Malik was India's first female wrestler to win an Olympic medal in 2016. Phogat won gold at the 2018 Asian Games, becoming the first Indian woman wrestler to do so in a sport that's dominated by men.

They imagined that, given their achievements, the government of Indian Prime Minister Narendra Modi would act swiftly on their allegations. More so as one of Modi's favourite stated themes is women's empowerment.

Instead, as their calls for an investigation went unheeded, they spent May eating and sleeping on the pavement in New Delhi's summer heat - and their cause snowballed, slowly pulling in students, trade unionists, opposition politicians and other wrestlers, including men's Olympic bronze winner Bajrang Punia.

"We never imagined it would be such a long struggle. After fighting so hard to become wrestlers, we thought we had earned enough credit to be heard," Phogat told reporters.

After repeated petitions to police and ministers, the pair started an indefinite sit-in at Jantar Mantar, an 18th century landmark in the Indian capital, in late April with just one demand: Singh's arrest.
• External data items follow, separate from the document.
One subsystem of Path2Models BMID000000142837, a genome-scale metabolic model of Chlamydia trachomatis L2b/Ams4: 1 reaction and 1 gene.
The model assigns no subsystems; reactions are grouped by the KEGG pathway of their KEGG reaction. Arrows are two-way because the pipeline did not curate directions.

reaction | equation | compartment | EC | gene rule | PMID
L-Phenylalanine:2-oxoglutarate aminotransferase | 2-oxoglutarate + L-phenylalanine ⇌ keto-phenylpyruvate + L-glutamate | intracellular | 2.6.1.1, 2.6.1.24, 2.6.1.42, 2.6.1.5, 2.6.1.57, 2.6.1.58, 2.6.1.60, 2.6.1.7, 2.6.1.9 | MetaCyc_GJU4_672_MONOMER | -

Subsystem: Tropane, piperidine and pyridine alkaloid biosynthesis
Ubiquinone and other terpenoid-quinone biosynthesis in Lactobacillus delbrueckii subsp. indicus
Subsystem of Lactobacillus delbrueckii subsp. indicus strain JCM 15610 (Tjmoutinho/Lactobacillus), a genome-scale metabolic model of Lactobacillus delbrueckii subsp. indicus. It holds 6 reactions.
The model file names no subsystems; reactions are grouped by the subsystem or pathway that their identifiers have in BiGG, VMH, KEGG or MetaCyc.

reaction | equation | compartment | EC | gene rule | PMID
rxn03397_c | S-Adenosyl-L-methionine + 2-Octaprenyl-6-methoxy-1,4-benzoquinone → S-Adenosyl-homocysteine + H+ + 2-Octaprenyl-3-methyl-6-methoxy-1,4-benzoquinone | cytosol | 2.1.1.201 | - | -
rxn04139_c: 2-Octaprenyl-3-methyl-6-methoxy-1,4-benzoquinone ,NADPH2:oxygen oxidoreductase | NADPH + O2 + H+ + 2-Octaprenyl-3-methyl-6-methoxy-1,4-benzoquinone → H2O + NADP + 2-Octaprenyl-3-methyl-5-hydroxy-6-methoxy-1,4-benzoquinone | cytosol | 1.14.13.- | - | -
rxn11946_c: 3-demethylubiquinone-9 3-o-methyltransferase | S-Adenosyl-L-methionine + 2-Octaprenyl-3-methyl-5-hydroxy-6-methoxy-1,4-benzoquinone → S-Adenosyl-homocysteine + H+ + Ubiquinone-8 | cytosol | 2.1.1.64 | - | -
rxn03893_c: all-trans-octaprenyl-diphosphate:4-hydroxybenzoate 3-octaprenyltransferase | 4-Hydroxybenzoate + Farnesylfarnesylgeraniol → PPi + H+ + 3-Octaprenyl-4-hydroxybenzoate | cytosol | 2.5.1.-, 2.5.1.39 | - | -
rxn03393_c: 3-octaprenyl-4-hydroxybenzoate carboxy-lyase | H+ + 3-Octaprenyl-4-hydroxybenzoate → CO2 + 2-Octaprenylphenol | cytosol | 4.1.1.- | - | -
rxn03395_c: S-adenosyl-L-methionine:3-(all-trans-octaprenyl)benzene-1,2-diol 2-O-methyltransferase | S-Adenosyl-L-methionine + 2-Octaprenyl-6-hydroxyphenol → S-Adenosyl-homocysteine + H+ + 2-Octaprenyl-6-methoxyphenol | cytosol | 2.1.1.222 | - | -
Biosynthesis of unsaturated fatty acids in an organism or community that the file does not name
Subsystem of S42_minglc_871_04-11-2021 (andreas-wagner-uzh/community-assembly-2022), a genome-scale metabolic model of an organism or community that the file does not name. It holds 3 reactions.
The model file names no subsystems; reactions are grouped by the subsystem or pathway that their identifiers have in BiGG, VMH, KEGG or MetaCyc.

1. rxn11718 (R08183)
   H2O + Arachidonyl-CoA → CoA + Arachidonate  (cytosol)

2. rxn07572 (R07758)
   Malonyl-CoA + Palmitoyl-CoA → CoA + CO2 + 3oodcoa  (cytosol)

3. enoyl-coa hydratase (c18:0) (R07760)
   3hodcoa → H2O + od2coa  (cytosol)
One subsystem of Lactobacillus florum 8D (Tjmoutinho/Lactobacillus), a genome-scale metabolic model of Fructilactobacillus florum: 3 reactions and 3 genes.
The model file names no subsystems; reactions are grouped by the subsystem or pathway that their identifiers have in BiGG, VMH, KEGG or MetaCyc.

- L-Glutamate <=> D-Glutamate in the cytosol. glutamate racemase (EC 5.1.1.3), encoded by 1221538_._3_._peg_._1244 or 1221538_._3_._peg_._2.
- ATP + D-Glutamate + UDP-N-acetylmuramoyl-L-alanine => ADP + Phosphate + H+ + UDP-N-acetylmuramoyl-L-alanyl-D-glutamate in the cytosol. UDP-N-acetylmuramoyl-L-alanine:D-glutamate ligase(ADP-forming) (EC 6.3.2.9), encoded by 1221538_._3_._peg_._1080.
- ATP + L-Alanine + UDP-MurNAc => ADP + Phosphate + H+ + UDP-N-acetylmuramoyl-L-alanine in the cytosol. UDP-N-acetylmuramate:L-alanine ligase (ADP-forming) (EC 6.3.2.8), no gene assigned.

Subsystem: D-Glutamine and D-glutamate metabolism
Path2Models BMID000000141460: Phenylpropanoid biosynthesis
Organism: Methanobacterium sp. (strain SWAN-1)
3 reactions and 1 gene.
The model assigns no subsystems; reactions are grouped by the KEGG pathway of their KEGG reaction. Arrows are two-way because the pipeline did not curate directions.

1. Donor:hydrogen-peroxide oxidoreductase, EC 1.11.1.21, 1.11.1.7
   4-hydroxycinnamyl alcohol <=> p-hydroxyphenyl lignin  (intracellular)
   Genes: katG
   KEGG R04007

2. Donor:hydrogen-peroxide oxidoreductase, EC 1.11.1.21, 1.11.1.7
   coniferol <=> guaiacyl lignin  (intracellular)
   Genes: katG
   KEGG R02596

3. Donor:hydrogen-peroxide oxidoreductase, EC 1.11.1.21, 1.11.1.7
   sinapyl alcohol <=> syringal lignin  (intracellular)
   Genes: katG
   KEGG R03919
One subsystem of ecoli_k12 (kshitijtandon/fisabio-gapseq-workshop), a genome-scale metabolic model of an organism or community that the file does not name: 5 reactions and 8 genes.

reaction | equation | compartment | EC | gene rule | PMID
Phenylethylalcohol:NAD+ oxidoreductase | NAD + 2-phenylethanol <=> H+ + NADH + alpha-Tolualdehyde | cytosol | 1.1.1.1 | NP_415757.1 | -
4-Hydroxyphenylethanol:NAD+ oxidoreductase | NAD + Tyrosol <=> H+ + NADH + 4-Hydroxyphenylacetaldehyde | cytosol | 1.1.1.1 | NP_415757.1 | -
p-Methylbenzaldehyde:NADP+ oxidoreductase | H2O + NADP + p-Tolualdehyde <=> 2 H+ + NADPH + Toluate | cytosol | 1.2.1.28 | NP_414846.1 or NP_415816.1 or NP_415933.1 or NP_415961.1 or NP_416042.2 or NP_417147.1 or NP_418045.4 | -
rxn03934 | H2O + NADP + o-Tolualdehyde <=> 2 H+ + NADPH + o-Toluate | cytosol | 1.2.1.28 | NP_414846.1 or NP_415816.1 or NP_415933.1 or NP_415961.1 or NP_416042.2 or NP_417147.1 or NP_418045.4 | -
rxn03935 | H2O + NADP + m-Tolualdehyde <=> 2 H+ + NADPH + m-toluate | cytosol | 1.2.1.28 | NP_414846.1 or NP_415816.1 or NP_415933.1 or NP_415961.1 or NP_416042.2 or NP_417147.1 or NP_418045.4 | -

Genes: NP_415757.1, NP_414846.1, NP_415816.1, NP_415933.1, NP_415961.1, NP_416042.2, NP_417147.1, NP_418045.4

Subsystem: m-cresol degradation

Finally in May, the Supreme Court ordered Delhi police to start an investigation, but this dragged on with no result.

"If this is how well-known women who did the country proud are treated, what hope is there for an ordinary Indian woman to get justice?" said Ranjana Kumari, director of the Centre for Social Research, a Delhi-based women's advocacy group.

"The whole point of the #MeToo movement was that women should not be ignored, that men in powerful positions who are accused must be made accountable but that doesn't apply here."
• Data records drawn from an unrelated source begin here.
One subsystem of filtered-Reactions.tbl (DriesClose/Validation-PaRMMoSaHN), a genome-scale metabolic model of an organism or community that the file does not name: 9 reactions and 7 genes.

1. L-Leucine:2-oxoglutarate aminotransferase, EC 2.6.1.42
   2-Oxoglutarate + L-Leucine <-> L-Glutamate + 4MOP  (cytosol)
   Genes: NOEMGP_12645

2. L-Valine:2-oxoglutarate aminotransferase, EC 2.6.1.42
   2-Oxoglutarate + L-Valine <-> L-Glutamate + 3-Methyl-2-oxobutanoate  (cytosol)
   Genes: NOEMGP_12645

3. L-Isoleucine:2-oxoglutarate aminotransferase, EC 2.6.1.42
   2-Oxoglutarate + L-Isoleucine <-> L-Glutamate + 3MOP  (cytosol)
   Genes: NOEMGP_12645

4. (S)-3-methyl-2-oxopentanoate:NAD+ 2-oxidoreductase (CoA-methylbutanoylating), EC 1.2.1.25
   NAD + CoA + 3MOP -> CO2 + NADH + 2-Methylbutyryl-CoA  (cytosol)
   Genes: NOEMGP_03850 or NOEMGP_05915

5. 3-methyl-2-oxobutanoate:NAD+ oxidoreductase (CoA-mehtylpropanoylating), EC 1.2.1.25
   NAD + CoA + 3-Methyl-2-oxobutanoate -> CO2 + NADH + Isobutyryl-CoA  (cytosol)
   Genes: NOEMGP_03850 or NOEMGP_05915

6. 4-methyl-2-oxopentanoate:NAD+ oxidoreductase (CoA-mehtylpropanoylating), EC 1.2.1.25
   NAD + CoA + 4MOP -> CO2 + NADH + Isovaleryl-CoA  (cytosol)
   Genes: NOEMGP_03850 or NOEMGP_05915

7. 3-Methylbutanoyl-CoA:(acceptor) 2,3-oxidoreductase, EC 1.3.8.4
   H+ + FAD + Isovaleryl-CoA -> FADH2 + Dimethylacryloyl-CoA  (cytosol)

8. 3-Methylcrotonoyl-CoA:carbon-dioxide ligase (ADP-forming), EC 6.4.1.4
   ATP + H2CO3 + Dimethylacryloyl-CoA -> H+ + ADP + Phosphate + 3-Methylglutaconyl-CoA  (cytosol)
   Genes: (NOEMGP_03770 or NOEMGP_04045 or NOEMGP_11075) and NOEMGP_14455

9. (S)-3-Hydroxy-3-methylglutaryl-CoA hydro-lyase (trans-3-methylglutaconyl-CoA-forming), EC 4.2.1.18
   HMG-CoA <-> H2O + 3-Methylglutaconyl-CoA  (cytosol)

Subsystem: L-leucine degradation I
Biosynthesis of various siderophores - Bacillus thuringiensis HD1011
KEGG pathway btw00975
Organism: Bacillus thuringiensis HD1011 (Prokaryotes > Bacteria > Bacilli > Bacillus)
Class: Metabolism > Biosynthesis of other secondary metabolites

## Petrobactin biosynthesis, spermidine => petrobactin (module M01060, complete in this genome)
Step 1: 3-Dehydroshikimate => 3,4-Dihydroxybenzoate. 3-Dehydroshikimate <=> 3,4-Dihydroxybenzoate + H2O (R01627, EC 4.2.1.118). Catalysed by 3-dehydroshikimate dehydratase: asbF (BF38_3200).
Step 2: 3,4-Dihydroxybenzoate => (3,4-Dihydroxybenzoyl)adenylate. ATP + 3,4-Dihydroxybenzoate <=> Diphosphate + (3,4-Dihydroxybenzoyl)adenylate (R12576, EC 6.2.1.62). Catalysed by 3,4-dihydroxybenzoate---[aryl-carrier protein] ligase: BF38_3197.
Step 3: (3,4-Dihydroxybenzoyl)adenylate => 3,4-Dihydroxybenzoyl-[aryl-carrier protein]. (3,4-Dihydroxybenzoyl)adenylate + Aryl-carrier protein <=> AMP + 3,4-Dihydroxybenzoyl-[aryl-carrier protein] (R12577, EC 6.2.1.62). Catalysed by 3,4-dihydroxybenzoate---[aryl-carrier protein] ligase: BF38_3197.
Step 4: New starting compound: Spermidine + Citrate => N-Citryl-spermidine. Spermidine + Citrate + ATP <=> N-Citryl-spermidine + AMP + Diphosphate (R12596, EC 6.3.2.-). Catalysed by spermidine-citrate ligase: BF38_3195.
Step 5: N-Citryl-spermidine => N8,N'8-Citryl-bis(spermidine). N-Citryl-spermidine + Spermidine + ATP <=> N8,N'8-Citryl-bis(spermidine) + AMP + Diphosphate (R12598, EC 6.3.2.-). Catalysed by 3,4-dihydroxybenzoyl-citryl-spermidine/N-citryl-spermidine--spermidine ligase: BF38_3196.
Step 6: N8,N'8-Citryl-bis(spermidine) => N1-(3,4-Dihydroxybenzoyl)-N8,N'8-citryl-bis(spermidine). N8,N'8-Citryl-bis(spermidine) + 3,4-Dihydroxybenzoyl-[aryl-carrier protein] <=> N1-(3,4-Dihydroxybenzoyl)-N8,N'8-citryl-bis(spermidine) + Aryl-carrier protein (R12600). Catalysed by petrobactin synthase: BF38_3199.
Step 7: From the product of step 4: N-Citryl-spermidine + 3,4-Dihydroxybenzoyl-[aryl-carrier protein] => N1-(3,4-Dihydroxybenzoyl)-N8-citryl spermidine. N-Citryl-spermidine + 3,4-Dihydroxybenzoyl-[aryl-carrier protein] <=> N1-(3,4-Dihydroxybenzoyl)-N8-citryl spermidine + Aryl-carrier protein (R12597). Catalysed by petrobactin synthase: BF38_3199.
Step 8: N1-(3,4-Dihydroxybenzoyl)-N8-citryl spermidine => N1-(3,4-Dihydroxybenzoyl)-N8,N'8-citryl-bis(spermidine). N1-(3,4-Dihydroxybenzoyl)-N8-citryl spermidine + Spermidine + ATP <=> N1-(3,4-Dihydroxybenzoyl)-N8,N'8-citryl-bis(spermidine) + AMP + Diphosphate (R12599, EC 6.3.2.-). Catalysed by 3,4-dihydroxybenzoyl-citryl-spermidine/N-citryl-spermidine--spermidine ligase: BF38_3196.
Step 9: N1-(3,4-Dihydroxybenzoyl)-N8,N'8-citryl-bis(spermidine) => Petrobactin. N1-(3,4-Dihydroxybenzoyl)-N8,N'8-citryl-bis(spermidine) + 3,4-Dihydroxybenzoyl-[aryl-carrier protein] <=> Petrobactin + Aryl-carrier protein (R12601). Catalysed by petrobactin synthase: BF38_3199.

## Further reactions
* Links L-Aspartate 4-semialdehyde and L-2,4-Diaminobutanoate. L-Glutamate + L-Aspartate 4-semialdehyde <=> 2-Oxoglutarate + L-2,4-Diaminobutanoate (R06977, EC 2.6.1.76). Catalysed by diaminobutyrate-2-oxoglutarate transaminase: ectB (BF38_4437), ectB (BF38_5613).
* Links L-2,4-Diaminobutanoate and 1,3-Diaminopropane. L-2,4-Diaminobutanoate <=> 1,3-Diaminopropane + CO2 (R07650, EC 4.1.1.86). Catalysed by L-2,4-diaminobutyrate decarboxylase: BF38_5596.

## Other genes on the map
* BF38_3198: hypothetical protein [K24111]

## Modules complete in this genome
* Petrobactin biosynthesis, spermidine => petrobactin (M01060)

Observers say the wrestlers' experience has highlighted how little India has changed since the 2012 gang rape and murder of a young woman on a public bus in Delhi, an attack which saw international media dub India the 'rape capital of the world'.

The moment of self-reckoning was meant to herald social change to place women on a stronger footing.

But far from retreating, the accused Singh has gone on the attack boasting about his political clout and contemptuously dismissing Phogat and Malik, saying their medals are worthless.

Public outrage escalated on May 28, the day Modi inaugurated the new parliament with Singh as one of the guests.

Two kilometres from parliament, the wrestlers tried to march towards the new symbol of Modi's India but were pinned down by police, detained and later charged with public disorder offences.

An image of the pair apparently laughing in the police vehicle was released across social media, but was later debunked by Bajrang Punia on Twitter as a deep fake apparently circulated to fuzzy public opinion on their cause.

"There has to be a better way than this," Neeraj Chopra, a javelin gold-medallist at the Tokyo Olympics, tweeted later.

In a gesture of despair, two days after their arrest, the wrestlers travelled to the banks of the River Ganges in Haridwar to throw their medals in.

Suddenly, farmers' groups from Haryana - a powerful lobby - threw their weight behind the women, as did the lionised Indian cricket team that won the 1983 World Cup, while the International Olympic Committee described the wrestlers' treatment as "very disturbing".

"Their involvement may alter the situation in the wrestlers' favour," said political analyst Neerja Chowdhary. "I haven't met a single family in Haryana during a visit who did not believe the wrestlers' accusations."

With public pressure building, Chowdhary told This Week in Asia that Modi may ultimately choose to act against Singh.

"He must know how bad this looks. But given how influential Singh is, he probably wants to show him first that he did all he could to save him," she said.